24/02/04 Doug McAdam :

>Can this be true, that there are professionals, ITs who do not care for 
>Macs.

Of course, specially ITs since those are either totally ignorant of the mac (most are) 
or see it as a threat to their jobs, resulting in them acting the same way: no 
acknowledgement that the damn thing exists. Very similar to the mainframe vs personal 
computer blacklisting by ITs of that era.

>How do I answer this?

You don't: the whole issue is bogus and there's no way to discuss it without hitting 
psychological walls that anti- or pro- whatever build to justify their choices to 
their own eyes and avoid DOUBT. Doubt is a sin, see? That's what causes some of them 
to advocate "tolerance" for "personal choice" similarly to religion as if there was 
nothing anyone could ever say to prove anything about computers (and incidentally 
imply that *your* arguments can't have stronger grounds than religious beliefs, which 
brings to light what theirs are made of and the kind of attention you'd get if you 
tried to explain anything). This would be stupid about refrigerators, it's no less 
stupid about computers. Just another way to ignore disturbing information.

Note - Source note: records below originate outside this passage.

Entner-Doudoroff pathway in Heyndrickxia coagulans DSM 1 ATCC 7050

Genome GCF_000832905.1 (Bacilli); 1 of 1 orthologous groups present.

- Eda, 2-keto-3-deoxy-6-phosphogluconate aldolase (COG0800; EC 4.1.2.14): BF29_RS06695 (WP_029142142.1, 225 aa)
A KEGG organism pathway
Organism: Amyelois transitella (navel orangeworm) (Eukaryotes > Animals > Insects > Lepidoptera)
Only part of this genome's gene assignments is listed here.

Interactions and regulation (reference wiring, genes placed by orthology):
- Key: -> activation, -| inhibition, => induced expression, =| repressed expression, --- binding, -+- dissociation, ..> indirect effect, -/- lost interaction, ... state change.
- dpp -> tkv/sax
- tkv/sax -> Mad (phosphorylation)
- tkv/sax --- 106131238 [BMPR2]; fra
- Actbeta -> tkv/sax
- 106132340 [GREM] -| dpp/gbb
- dpp/gbb -> 106131238 [BMPR2]
- sog -| dpp/gbb
- Mad -> Med
- 106129276 [BAMBI] -| tkv/sax
- the complex of Med + Mad => emc
- rl -| Mad; Smox
- Smox -> Med
- 106136623 [TMEM53] -| Mad
- 106130280 [LEMD3] -| Mad; Smox
- 106129276 [BAMBI] -| babo
- babo -> Smox (phosphorylation)
- Dad -| Smox; Mad
- Dad --- Smurf
- Smurf -| babo
- the complex of Med + Smox -> the complex of Dp + 106134541 [E2F4_5] + 106132785 [RBL1]
- the complex of Dp + 106134541 [E2F4_5] + 106132785 [RBL1] =| Myc
- the complex of SkpA + Cul1 + Roc1a -| Smox
- Snoo --- the complex of HDAC1 + Sin3A
- the complex of Snoo + HDAC1 + Sin3A -| Med
- Achi -| Smox
- 106132586 [FST] -| Actbeta
- Actbeta -> 106136811 [ACVR2B]
- 106129276 [BAMBI] -| sax
- sax -> Smox (phosphorylation)
- Rho1 -> rock1
- mts/Pp2A-29B -> S6k (dephosphorylation)

Genes:
- SkpA (106131333): S-phase kinase-associated protein 1 [K03094]
- Cul1 (106129508): cullin 1 [K03347]
- Pp2A-29B (106130785): serine/threonine-protein phosphatase 2A regulatory subunit A [K03456]
- Roc1a (106131246): E3 ubiquitin-protein ligase RBX1 [K03868; EC 2.3.2.32]
- rl (106138519): mitogen-activated protein kinase 1/3 [K04371; EC 2.7.11.24]
- Myc (106139930): Myc proto-oncogene protein [K04377]
- mts (106143417): serine/threonine-protein phosphatase 2A catalytic subunit [K04382; EC 3.1.3.16]
- nej (106134547): E1A/CREB-binding protein [K04498; EC 2.3.1.48]
- Med (106131601): mothers against decapentaplegic homolog 4 [K04501]
- Rho1 (106132742): Ras homolog gene family, member A [K04513]
- rock1 (106128980): Rho-associated protein kinase 1 [K04514; EC 2.7.11.39]
- sog (106141166): chordin [K04657]
- 106132586: follistatin [K04661]
- dpp (106132454): bone morphogenetic protein 4 [K04662]
- 106131238: bone morphogenetic protein receptor type-2 [K04671; EC 2.7.11.30]
- babo (106133858): TGF-beta receptor type-1 [K04674; EC 2.7.11.30]
- sax (106139175): activin receptor type-1 [K04675; EC 2.7.11.30]
- Mad (106132403): mothers against decapentaplegic homolog 1 [K04676]
- Dad (106134826): mothers against decapentaplegic homolog 6 [K04677]
- Smurf (106142612): E3 ubiquitin ligase SMURF1/2 [K04678; EC 2.3.2.26]
- 106132785: retinoblastoma-like protein 1 [K04681]
- 106134541: transcription factor E2F4/5 [K04682]
- Dp (106143166): transcription factor Dp-1 [K04683]
- S6k (106131897): ribosomal protein S6 kinase beta [K04688; EC 2.7.11.1]
- HDAC1 (106135102): histone deacetylase 1/2 [K06067; EC 3.5.1.98]
- fra (106138887): neogenin [K06766]
- 106129276: BMP and activin membrane-bound inhibitor [K10162]
- Sin3A (106131223): paired amphipathic helix protein Sin3a [K11644]
- tkv (106134735): bone morphogenetic protein receptor type-1B [K13578; EC 2.7.11.30]
- 106136811: activin receptor type-2B [K13596; EC 2.7.11.30]
- gbb (106143079): bone morphogenetic protein 7 [K16621]
- emc (106135117): DNA-binding protein inhibitor ID, other [K17696]
- Achi (106140233): iroquois-class homeodomain protein IRX-1 isoform X1 [K19383]
- 106130280: inner nuclear membrane protein Man1 [K19410]
- Actbeta (106135672): inhibin beta B chain [K22687]
- 106132340: gremlin [K23318]
- Smox (106140686): mothers against decapentaplegic homolog 3 [K23605]
- Snoo (106138828): Ski oncogene [K26503]
- 106136623: uncharacterized protein LOC106136623 [K28359]

This pathway is TGF-beta signaling pathway - Amyelois transitella (navel orangeworm).
KEGG pathway atra04350
Class: Environmental Information Processing > Signal transduction

The transforming growth factor-beta (TGF-beta) family members, which include TGF-betas, activins and bone morphogenetic proteins (BMPs), are structurally related secreted cytokines found in species ranging from worms and insects to mammals. A wide spectrum of cellular functions such as proliferation, apoptosis, differentiation and migration are regulated by TGF-beta family members. TGF-beta family member binds to the Type II receptor and recruits Type I, whereby Type II receptor phosphorylates and activates Type I. The Type I receptor, in turn, phosphorylates receptor-activated Smads ( R-Smads: Smad1, Smad2, Smad3, Smad5, and Smad8). Once phosphorylated, R-Smads associate with the co-mediator Smad, Smad4, and the heteromeric complex then translocates into the nucleus. In the nucleus, Smad complexes activate specific genes through cooperative interactions with other DNA-binding and coactivator (or co-repressor) proteins.
Organism: Amborella trichopoda
Source: AmborellaCyc enzyme list, placed on PMN pathways by enzyme name (computationally predicted pathway/genome database)

Reactions in order:
1. (2E,6E)-farnesyl diphosphate => (E,E)-α-farnesene + diphosphate (EC 4.2.3.46)
   enzyme: (E,E)-alpha-farnesene synthase, encoded by V1.0_SCAFFOLD00035.30, V1.0_SCAFFOLD00066.195, V1.0_SCAFFOLD00003.313, V1.0_SCAFFOLD00003.312, V1.0_SCAFFOLD00003.315
2. (2E,6E)-farnesyl diphosphate => (E)-β-farnesene + diphosphate (EC 4.2.3.47)
   no enzyme is linked to this step in the database
3. (2E,6E)-farnesyl diphosphate => (Z,E)-α-farnesene + diphosphate (EC 4.2.3)
   no enzyme is linked to this step in the database
   follows step 1

Genes (5): V1.0_SCAFFOLD00035.30, V1.0_SCAFFOLD00066.195, V1.0_SCAFFOLD00003.313, V1.0_SCAFFOLD00003.312, V1.0_SCAFFOLD00003.315

This is the pathway farnesene biosynthesis

Identifier: PWY-5725
Pathway class: Generation of Precursor Metabolites and Energy; Sesquiterpenoid Biosynthesis
Linked pathways: (2E,6E)-farnesyl diphosphate -> trans, trans-farnesyl diphosphate biosynthesis
Evidence in the reference record: experimental
References: PMID 15918888

Summary (from the reference record of this pathway):
Farnesenes are a group of closely related sesquiterpenoids and occur as α- and β- isomers. The α-farnesene can exist in four isomeric forms, (E,E)-α-farnesene, (E,Z), (Z,Z), and (Z,E)-α-farnesene, of these, the most abundant one is (E,E)-alpha;-farnesene. (E,E)-α-farnesene is produced by a number of plant tissues in response to herbivory, wounding, pathogen and general defense [PMID 15896363] and it is emitted as an attractant in codling moth and is a sex pheromone in mice [PMID 1798765]. There is also evidence for differential levels of α-farnesene emissions from the flowers of various ecotypes of Arabidopsis, but it is unclear whether this is the E,E or E,Z form of the compound [PMID 15918888]. (E)-β-farnesene is regarded as an alarm pheromone of aphids and wild potato (S. barthaultii) releases this compound from its trichomes as a defense against aphids. This compound can also be detected in the set of volatiles emitted from Arabidopsis flowers [PMID 15918888]. Biosynthesis of (E,E)-α-farnesene has been extensively studied in apples as they result in a serious physiological condition called scald, affecting the commercial aspects of fruit storage and saleability [PMID 14740213]. Accumulation of (E,E)-α-farnesene is in the the epidermal and hypodermal cell layers of fruits, and high levels are reported in the epicuticular coating of scald-susceptible apples during the first weeks of storage [PMID 14740213]. Farnesenes are synthesized via the mevalonate pathway I through trans, trans-farnesyl diphosphate biosynthesis and the final rate limiting enzyme (farnesene synthase) converts (2E,6E)-farnesyl diphosphate into farnesene.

Windows has been trying to look like Mac OS from day 1 and Linux desktop environments 
are trying to look like windows, as their users will regularly confirm by explaining 
macs are *now* irrelevant since that goal has been reached, which they would know is 
absurd if they ever tried to verify (they've been saying that since Windows 3.1 when 
they ceased to treat the whole concept of graphical interface as irrelevant), but then 
again you must realize there's no point in proving them wrong because they're not 
trying to convince YOU (or else they would back their arguments by doing some 
research, which wouldn't work, end of story), they're really in the process of 
convincing themselves. You're actually causing them psychological distress. Don't do 
that. Nobody likes you for that, I don't know many people who are naturally thankful 
to those who prove them wrong even among scientists of whom it's part of the job. Or 
first make sure that person is able to consider the possibility of being wrong (few 
are on matters that imply the kind of personal involvement attached to computers, 
especially those who are in the process of denying any such feeling for machines even 
though they cost them more time, money, effort and frusration than almost anything 
else).

Took me a while to realize that. When I finally did it all made sense. I finally 
understood how they could actually NOT BELIEVE not only what I explained or teached of 
the workings and history of computing, but also what I would *demo* to their very eyes 
(they look away, shift the conversation to anything else or become aggressive, pretend 
that's impossible/useless/insignificant etc. -- and can often be seen 5 years later 
explaining how their platform is now so brilliantly superior because of some similar 
feeature, and then sincerely can't remember you showed them that or better long 
before, because they couldn't stick it in their inner reality without breaking it).

There are good arguments to support PCs, it's just that nobody uses them: most PC 
advocates don't know why they're PC users and those who do out of informed choice 
don't argue with us because they simply agree.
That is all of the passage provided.